Had our parents loved us at all, would I have sought her shelter and she the touch of skin in her bed, now shared? Would I have resisted more fiercely had she still asked?

1879- Entry 2

Lucille has been locked away from me. I am distraught. But there was no whipping. I think that was saved for Lucille. She is older, so mother assumed it was her idea entirely and that I was unwilling...which was true, at least in the beginning. But now? It is love, and something I have never felt, even if it is dreadful as well. I would have gladly told Mother that it was payment for years of kindness I never had from anyone else, but she would not have listened. I am not sure if it would have made things any better for her to know that my willingness was only because of the abuses she and father visited upon us.

1879- Entry 3

Mother is dead. Lucille is covered in blood. I am stunned. She dragged me from my solitude to see what she had done and to watch the black moths come for Mother's soul. I do not understand where she learnt this, but it was something she felt so strongly would happen that we sat for the better part of the day beside her corpse in the bath, the smell of iron on the air, waiting. But they never came. There were no moths, not even those that usually flutter through the house. I do not know what to think, but Lucille says I should never tell anyone what she has done. She will scrub herself and burn her clothes so she will not be caught. But I suppose I should have thought she could do this- she did say she would kill anyone who tried to tear us apart. She never said there was an exception for our parents. And she has now killed them both.

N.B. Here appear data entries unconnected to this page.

AGORA2 Salmonella enterica subsp enterica serovar Agona str 72 A 52: Nitrogen metabolism
Organism: Salmonella enterica subsp enterica serovar Agona str 72 A 52
4 reactions and 4 genes.

1. NADH:hydroxylamine oxidoreductase
   Water + Nicotinamide adenine dinucleotide + Ammonium <-> 2 proton + Hydroxylamine + Nicotinamide adenine dinucleotide - reduced  (cytosol)
   Genes: WP_010835274.1 or SA72_RS22600

2. nitric oxide dioxygenase, EC 1.14.12.17
   Nicotinamide adenine dinucleotide - reduced + 2 Nitric oxide + 2 O2 -> proton + Nicotinamide adenine dinucleotide + 2 Nitrate  (cytosol)
   Genes: 1265674.3.2014_88.peg
   MetaNetX MNXR3849

3. nitric oxide dioxygenase, EC 1.14.12.17
   Nicotinamide adenine dinucleotide phosphate - reduced + 2 Nitric oxide + 2 O2 -> proton + Nicotinamide adenine dinucleotide phosphate + 2 Nitrate  (cytosol)
   Genes: 1265674.3.2014_88.peg
   MetaNetX MNXR3850

4. Ureidoglycolate hydrolase, EC 3.5.3.19
   Water + 2 proton + (-)-Ureidoglycolate -> Carbon dioxide + glyoxylate + 2 Ammonium  (cytosol)
   Genes: SA72_RS19335
   MetaNetX MNXR84388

Something changed in my sister when the moths did not arrive. As though her entire view of the world shifted when she realized that our mother's soul was not going to leave this house. That she is trapped here, and we are still trapped by her. I do not know if we have souls. Lucille says we must, for otherwise what would be the difference between a corpse and a living being? I have never thought about this much. But at the same time, she has said that there is no hell, for what could be worse than our father? And heaven would be anywhere but here. Where, then, do souls go when they leave us and why are they not cluttering up the world? Or do they cycle back into new babies with each birth?

They will take us from one another for certain if they find out. Possibly if they don't. Thinking that they will leave two young people- fourteen and twelve- alone in a manor such as this, is foolish. They will separate us, and then what will she do?

1879- Entry 4

They know. The cook found her. And everyone knows we were the only people in the house when it happened. They likely suspect us both. Would they believe that it was not me as well? And was it? Lucille defends herself through lies. This is a pattern, I have seen it. If something happens and she cannot fathom it, she goes backward until there is an action not her fault and rebuilds the story from there. Other people are always to blame, no matter now untrue.

They are sending her to an asylum. Some place they think she might recover from whatever it is that caused her to kill Mother. I think they know that our lives here were brutal and she was not entirely unjustified. Otherwise, she would hang.

As would I. But instead they are sending me to Aunt Florence, my mother's sister. I am not sure she will want me in her house, knowing my sister has killed hers. Perhaps she will be kinder in her rejection than her sister.

1879- Entry 5

Boarding school. She is sending me to boarding school. But I cannot complain- there will be time to think, time to read. It will be calm and warm. And perhaps someday, I will see Lucille again. I hope she is faring well in the asylum and they are not too cruel to her there.

I hope they are not too cruel at the school. But how could they be worse than my own father? If they are terrible, it will still seem like relief after years of living with our parents.

The semester has already started, but I will be attending Saint Andrew's by the end of the month.